Difficile à comprendre. A 130 jours de l’ouverture présumée des Jeux de Tokyo 2020, les autorités japonaises continuent d’avancer dans la tempête sans changer d’une virgule leur discours officiel.
Shinzo Abe, le premier Ministre, a encore répété au cours du dernier week-end que les Jeux de 2020 se dérouleraient aux dates prévues. « Nous voulons organiser les Jeux comme prévu, sans problème, en maîtrisant la propagation, a-t-il assuré en conférence de presse. Nous travaillons en coordination très étroite avec les parties prenantes concernées, dont le CIO. A ce stade, nous ne prévoyons aucun changement. »

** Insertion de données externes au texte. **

Set: Genes Down-Regulated In iSPNs Of zQ175DN Vs WT PMID32681824
Species: Mus musculus
Database: Enrichr library HDSigDB Mouse 2021
Study: PMID:32681824
Set type: gene signatures collected for Huntington's disease research
Resource: https://www.hdinhd.org/

Genes (412):
Abi1, Abi2, Ablim2, Acap2, Actn2, Adam23, Adcy5, Adcy9, Adgrb1, Adgrb3, Adgrl3, Adora2a, Aff3, Ahi1, Akap6, Akap8l, Akap9, Alcam, Ankrd11, Ankrd13a, Anks1b, Ano3, Ap2b1, Arel1, Arglu1,
Arhgap10, Arhgap32, Arid3b, Arl15, Arpp19, Arpp21, Atf6, Atp2a2, Atp2b1, Atp6v0b, Atp6v1h, Atxn1, Auts2, B3galt1, Bach2, Baiap2, Bcl11b, Bcl2, Bcr, Braf, Brinp1, Btaf1, C2cd5, Cacna1e, Cacna2d3,
Cacnb2, Cacng3, Cacng4, Camk1d, Camk2a, Camk2b, Camk4, Camkk2, Camkv, Cap1, Cap2, Ccdc88c, Ccnt2, Cdh11, Cdh8, Cdh9, Cdk17, Cdkl5, Celf1, Celf2, Celf3, Celf5, Chn1, Chrm3, Chst11,
Chsy3, Ckb, Clvs1, Cnksr2, Cnr1, Cntn4, Cntn5, Cobl, Coro2b, Cpe, Cracdl, Crocc, Csmd3, Cttnbp2, Cx3cl1, Cyld, Dab1, Dach1, Dcc, Dclk1, Dgkb, Dgkh, Diaph2, Dip2b, Dip2c,
Dlg1, Dlg2, Dlg4, Dlgap2, Dnajc1, Dock4, Dpy19l3, Drd2, Dusp14, Elapor1, Elmo1, Elmod1, Eml5, Epb41l1, Epha7, Erc2, Etnk1, Etv5, Fam110b, Fam184b, Fgf14, Fnbp1l, Foxo1, Foxp1, Fras1,
Frmd4b, Frmd6, Fus, Gabra4, Gabrd, Gabrg3, Galnt17, Galnt18, Garem1, Gli3, Gnal, Gnao1, Gnb5, Gng7, Gphn, Gpm6b, Gpr137c, Gpr158, Gpr63, Gpr88, Gprin3, Gria2, Gria3, Grik2, Grin2b,
Grm1, Grm3, Grm5, Grm7, Gsg1l, Gsk3b, Hecw2, Hivep2, Homer1, Hs3st5, Hs6st3, Hspa4, Htr4, Il1rapl1, Inf2, Iqgap2, Itga9, Itpka, Itpr1, Jak2, Jarid2, Jcad, Jmjd1c, Kalrn, Kcnab1,
Kcnd2, Kcnh4, Kcnip2, Kcnip3, Kcnk2, Kcnq5, Kctd1, Kctd16, Kctd17, Kdm3a, Kdm7a, Klhl2, Ldlrad4, Lmo2, Lmo7, Lrrc1, Lrrc7, Lrrk2, Lzts3, Man2a1, Mapk4, Mark1, Mark2, Matk, Mbnl1,
Mbnl2, Mbtd1, Mdga2, Meis2, Mink1, Mllt3, Mmp16, Mtcl1, Myo5a, Myt1l, Naaladl2, Nap1l1, Nbea, Nckap1, Ndfip2, Ndrg4, Nebl, Nedd4l, Negr1, Nell1, Neto1, Neto2, Nexn, Ngef, Nin,
Nlgn1, Nnat, Npas2, Nptn, Nrg1, Nrxn3, Ntm, Ntrk2, Ntrk3, Osbp2, Osbpl8, Otud7a, P4ha1, Pard3, Pcdh17, Pcdh7, Pcmtd1, Pcp4, Pcsk2, Pde10a, Pde1b, Pde1c, Pde4a, Pde4b, Pde7b,
Pde8b, Pdp1, Pdzd2, Peli1, Penk, Per1, Per2, Pfkfb3, Phactr1, Phf24, Pitpnc1, Pja2, Plcb1, Pld5, Plk2, Plp1, Plppr4, Pmepa1, Pnisr, Ppp1r16b, Ppp1r1a, Ppp1r1b, Ppp1r9a, Ppp2r2a, Ppp3ca,
Ppp4r4, Prelid3a, Prickle1, Prkcb, Prkd1, Psd3, Psip1, Ptk2b, Ptpn5, Ptprd, Ptprn, R3hdm1, R3hdm2, Rab3c, Rabgap1l, Ralgapa2, Ranbp2, Rap1gap, Rarb, Rasal2, Rasgef1a, Rasgrp2, Rbfox1, Rbfox2, Rbms3,
Rcan2, Reln, Rerg, Rgs17, Rgs20, Rgs7bp, Rgs9, Rhbdl3, Rhobtb2, Ric8b, Ripor2, Rnf112, Rnf150, Rock2, Ror1, Rps6ka5, Rxrg, Ryr1, Ryr3, Samd5, Scmh1, Scn3a, Scn4b, Sec14l1, Sfpq,
Sgip1, Sgk1, Sgk3, Sh3rf2, Shc3, Shisa9, Sik2, Sik3, Sipa1l1, Slc1a1, Slc22a23, Slc24a2, Slc25a25, Slc2a13, Slc35f1, Slc4a4, Slc6a6, Slc8a3, Slit3, Slmap, Smad4, Smyd3, Snca, Sntb2, Sorbs1,
Sorbs2, Sorcs2, Spock3, Spred1, Spred2, Sptbn1, Srgap1, Srpk1, Srrm2, Srrm3, Srrt, Srsf7, Ssbp4, St6galnac5, Stk32a, Strn, Svil, Sybu, Syne1, Synpo2, Syt1, Syt6, Tacc1, Tbc1d8, Tcaf1,
Tgfa, Thrb, Thsd7a, Tle4, Tlk1, Tmem191, Tnik, Tpm1, Traip, Trank1, Trim9, Tspan7, Ttc3, Ttc8, Ttll11, Ttr, Ttyh1, Tusc3, Ubn2, Unc13c, Unc5c, Unc79, Utrn, Vat1l, Vcl,
Vmp1, Vti1b, Wipf3, Wwc1, Ypel2, Zc3h12c, Zdhhc14, Zeb1, Zfyve28, Zmat4, Zmynd8, Znrf1
# Maps Epigenomic State Lines GSE134459 3

Organism: Homo sapiens
Source: Enrichr library RNAseq Automatic GEO Signatures Human
Set type: genes differentially expressed between conditions of a GEO RNA-seq study

Up-regulated or higher (250):
INPP5K, SYNE1, JUN, PCDHGA7, BSDC1, KLF13, CCNG2, PBLD, KLHDC1, ZNF554, SH3YL1, GRN, KIF13A, WDR19, ZNF776, GTF2IRD2, AC026348.1, GTF2IRD2B, BBS2, CIC, ZSCAN21, CYB5D2, ZEB2, FTH1P12, TECPR2,
REST, NATD1, HBP1, HSPB3, PCDHB8, KLHDC2, PCDHB13, TPRG1L, SNN, MAN2B1, TNS3, GNPTG, GNAI1, NAXD, EGFL8, XPC, APLF, ATG2A, ATG13, UBQLN2, MTMR10, CCNDBP1, PINK1, ZSCAN26, UST,
NCOA1, C1orf198, TMEM80, FTH1P20, RBM43, CTSO, PACS2, PLD3, ING4, PCDHB12, PLA2G12A, PCDHGA4, PIGG, PIK3IP1, DOP1A, EAPP, FAM219B, AC245100.1, IRS1, ZCWPW1, GABARAP, RNF141, SEMA3C, PLSCR4, OTUD1,
PNRC1, CCDC159, SMIM5, CCDC92, ARLN, CCDC126, PRICKLE1, MIB2, KIF27, ULK1, FBXL20, H6PD, EVI5L, ZFTRAF1, ZNF629, AP5Z1, TRPV3, TMEM86A, GAA, HMOX1, MYOT, H2AC6, UBXN6, CKAP4, ZSWIM8,
PKD2, SMAD6, CRYL1, BBC3, VPS39, BMP1, HSPG2, ATG14, NECAP2, PLEKHM1, RXRB, PXMP4, HMGCL, LDB1, ZER1, IDUA, MXD4, UBE2Q2, PTK2B, SPATA9, HGSNAT, SIDT2, ATRX, TCP11L2, FAM13B,
RAB11FIP1P1, MAN2B2, ZNF773, ARHGEF10L, ERMAP, DNAJB2, YPEL5, DYNLL2, STAT2, FTH1, OSBPL7, CASTOR3P, NBPF12, NCSTN, CUL7, EPC2, OSBPL2, CALHM5, PDCD4, CNPPD1, TMEM134, CH17-472G23.4, WBP1, PBXIP1, ENGASE,
ALPK3, PGAP3, PCDHB14, IGIP, NPAS3, DUSP22, PLBD2, GABARAPL1, AZIN2, TMEM167B, RBKS, ZBED3, MATN2, ZNF396, PSKH1, CBLB, CACFD1, PEX11G, LPIN2, KANK2, ZNF84, EXOC7, PLXNB1, TCTN1, FLCN,
FTH1P3, CALCOCO1, PIGT, GTF2IRD2P1, SPSB3, STXBP5, TCEA2, FBXW8, FAHD2CP, NUTM2D, ADHFE1, BMF, DHFR2, KRABD5, DLEU7, TXNDC15, ZDHHC24, FAM227A, UBD, SMIM14, HINFP, SLC51A, NUDT18, CARF, CERT1,
TMEM175, KDM5A, ORMDL3, CICP14, H4C8, ABCD4, TAX1BP3, GOLGB1, FTH1P7, MAP4K4, CHIC2, DPYSL2, DNAJC4, PSAP, EPAS1, ZNF181, HEXD, RECQL5, TBC1D17, LRRC27, ID2, SOX4, ZNF385C, SYDE2, DNAI4,
RBM5, TMEM59, ZNF3, SPACA9, PCDHB10, ATOSA, AC007326.1, BTG2, NBPF1, SSBP2, CKMT2, DENND5A, PCMTD1, LAPTM4A, ZFHX3, MARCKS, KANSL1L, ZKSCAN4, TBC1D9B, ARSD, ABHD4, CLTCL1, ANXA2, TBCK, ZNF517

Down-regulated or lower (250):
CENPF, CHAF1B, POLE2, APIP, PPAT, ABHD17C, BLM, SNRPD1, SEH1L, RUVBL1, SCML1, SLC20A1, GNL2, AUNIP, NOP58, IMPA1, PUS7, SHCBP1, RFC3, EIF4A1, WDR3, MTHFD1, GLRX3, ZNF143, LIG1,
CHTF18, RRP1B, ELAVL1, ACSL4, STIL, TBC1D31, RRP12, TMPO, CHEK1, MCMBP, CDC6, ACSL3, GRK6, NUCLEOLIN, RBL1, CCNF, RUMY2, INCENP, PSRC1, MRPL4, TOMM40, APOBEC3B, PPRC1, DBF4, FANCE,
SGO1, ATAD3A, NCEH1, AHCTF1, FARSA, POLR1G, WDR4, GRWD1, UCHL5, GPR3, NOP2, CORO1A, ARMC6, MAD2L1, EED, ATAD2, PTTG1, INO80E, MLX, HAUS2, DKC1, WDR46, MEX3C, PVR, FANCI,
SAAL1, MRPL13, DTL, PHLDA2, CEP78, PPP5C, DEPDC1B, PCLAF, GTPBP3, C1QBP, SLC19A1, BOP1, PGAM5, SLC67A1-AS, XRCC3, ATL2, TOPBP1, NUP35, CIT, PLB1, GPAT3, ZC3H13, MAP2K3, SLC43A3, LBR,
SRSF7, ME2, THOP1, OPA1, TRMT10C, WDR76, CHAF1A, GLO1, AURKA, EXOSC2, RNASEH2A, FCER1G, ASF1B, CDT1, MRTO4, DGKG, SH2B3, GINS4, CDCA5, ZWINT, HASPIN, SACK1D, MRPL52, RCC1, ATG3,
GALE, IMP4, GMPS, PLK4, CLSPN, ORC1, FBXO45, ERCC6L, TICRR, MRPL21, DHX33, UTP18, PRPF4, HNRNPA2B1, CLPP, ETV1, RP11-293I14.2, LYAR, MAFF, HELLS, ACOT7, PNP, FARSB, KCNQ5, UBE2T,
UBE2S, HSP90AA1, NPM1P9, TAF5, SNRPA1, CCT8, ANP32E, STIP1, DSCC1, GART, VRK1, PRMT1, POLE, POLR3G, CARNMT1, CDCA4, CAPN15, BCL2L12, YRDC, MKI67, MRPS15, LIN9, PKMYT1, ALG8, HNRNPA1L3,
CIP2A, ZWILCH, PDSS1, PRIM1, SURF2, TRAF2, ANKRD27, RP11-1280N14.3, CDC25A, PDCL3, DDIAS, SINHCAF, FIGNL1, CDCA7, NDC1, NUDC, NCAPG, HSP90AA6P, RANBP1, HAUS1, KIF14, RRM1, KIF2C, UTP11, MCM10,
AMD1, FANCD2, LDLR, TFB1M, NCAPH, NEDD4L, PPIH, TSR1, UHRF1, DDX21, CHRNA5, PA2G4, RELT, FIP1L1, HSPD1, SFXN1, CHSY1, RFWD3, DNA2, MRPL3, DDX10, ETV4, CENPE, SPRY4, CTPS1,
CCDC86, HSPBP1, TIPIN, CACYBP, FANCA, MRPS23, PAICS, DHODH, KLF16, RRP9, PRC1, IFRD2, PPAN, DHPS, SLC25A32, SHISA2, RFC4, UCN2, NRM, RECQL4, UMPS, AURKB, GRPEL1, POLA2, HNRNPF

Study: GSE134459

Au dernier pointage, le nombre de cas de coronavirus a dépassé les 1.500 au Japon (1528), dont environ 700 provenant du navire de croisière Diamond Princess. Le virus a provoqué la mort de 31 personnes. L’épidémie ne marque pas de ralentissement dans l’archipel, mais Shinzo Abe se refuse à déclarer l’état d’urgence. Le Parlement japonais a pourtant voté vendredi 13 mars un texte de loi qui lui en donne le pouvoir.
L’état d’urgence permettrait aux autorités locales d’imposer aux habitants de rester chez eux, de faire fermer les écoles et de limiter l’usage des lieux publics.
Shinzo Abe s’y refuse. Le Premier ministre japonais multiplie les échanges téléphoniques avec les chefs d’Etat ou de gouvernement occidentaux. En fin de semaine passée, il s’est entretenu avec Donald Trump. Nous avons convenu que le Japon et les États-Unis coopéreront et se coordonneront étroitement pour le succès des Jeux
, a expliqué Shinzo Abe. Droit dans ses bottes, il a répété que le scénario d’un report n’avait pas été évoqué dans la discussion.
Tout aussi inquiétant pour le mouvement olympique, l’échange téléphonique avec le Premier ministre britannique, Boris Johnson. Les deux hommes se sont parlés dans la journée de dimanche 16 mars. Ils ont discuté des Jeux. Normal. Ils ont également évoqué leur projet de coopérer étroitement pour la réussite des Jeux de Tokyo 2020.
Selon la version officielle, l’entretien a eu lieu à la demande de la Grande-Bretagne. Boris Johnson en aurait profité pour souhaiter à son homologue japonais tout le succès possible pour les Jeux de Tokyo 2020.
Une coopération entre le Japon et la Grande-Bretagne dans la perspective des Jeux ? Le scénario n’a rien de rassurant. Certes, Boris Johnson était maire de la capitale anglaise au moment des Jeux de Londres 2012. Il peut donc se vanter d’une certaine expérience dans la gestion de l’événement olympique.
Mais sur la carte de l’Europe, la Grande-Bretagne reste l’un des derniers bastions où l’épidémie de coronavirus n’a pas rayé tous les événements sportifs du calendrier. Le tournoi européen de qualification olympique de boxe, organisé depuis la fin de la semaine passée à Londres, a été maintenu. Il a fallu attendre le soir de la deuxième journée de la compétition, dimanche, pour qu’il soit décidé de poursuivre l’épreuve à huis clos.
Wayne Rooney, l’ancien capitaine de Manchester United et de l’équipe d’Angleterre, s’en est ému dans une chronique publiée dimanche dans le Sunday Times. Il a durement critiqué le gouvernement britannique et les autorités du football d’avoir attendu jusqu’à vendredi 13 mars pour suspendre les rencontres de Premier League et de Championship (la deuxième division anglaise)
Pour Wayne Rooney, Boris Johnson a « esquivé » la question et manqué à ses responsabilités de chef du gouvernement. « Le reste du sport – tennis, Formule 1, rugby, golf, football dans d’autres pays – était en train de fermer et on nous disait de continuer », a écrit l’attaquant anglais.
En Grande-Bretagne, plus de 1.000 personnes ont été testées positives au virus. Trois cents nouveaux cas ont été enregistrés en une seule journée.
Aux Etats-Unis, le CDC (Centers for Disease Control and Prevention) a recommandé dimanche 15 mars l’annulation de tous les événements rassemblant 50 personnes ou plus sur l’ensemble du pays, et cela pour au moins les huit prochaines semaines. Pendant ce temps, Shinzo Abe et Boris Johnson échangent au téléphone sur la réussite des Jeux de Tokyo. Surréaliste.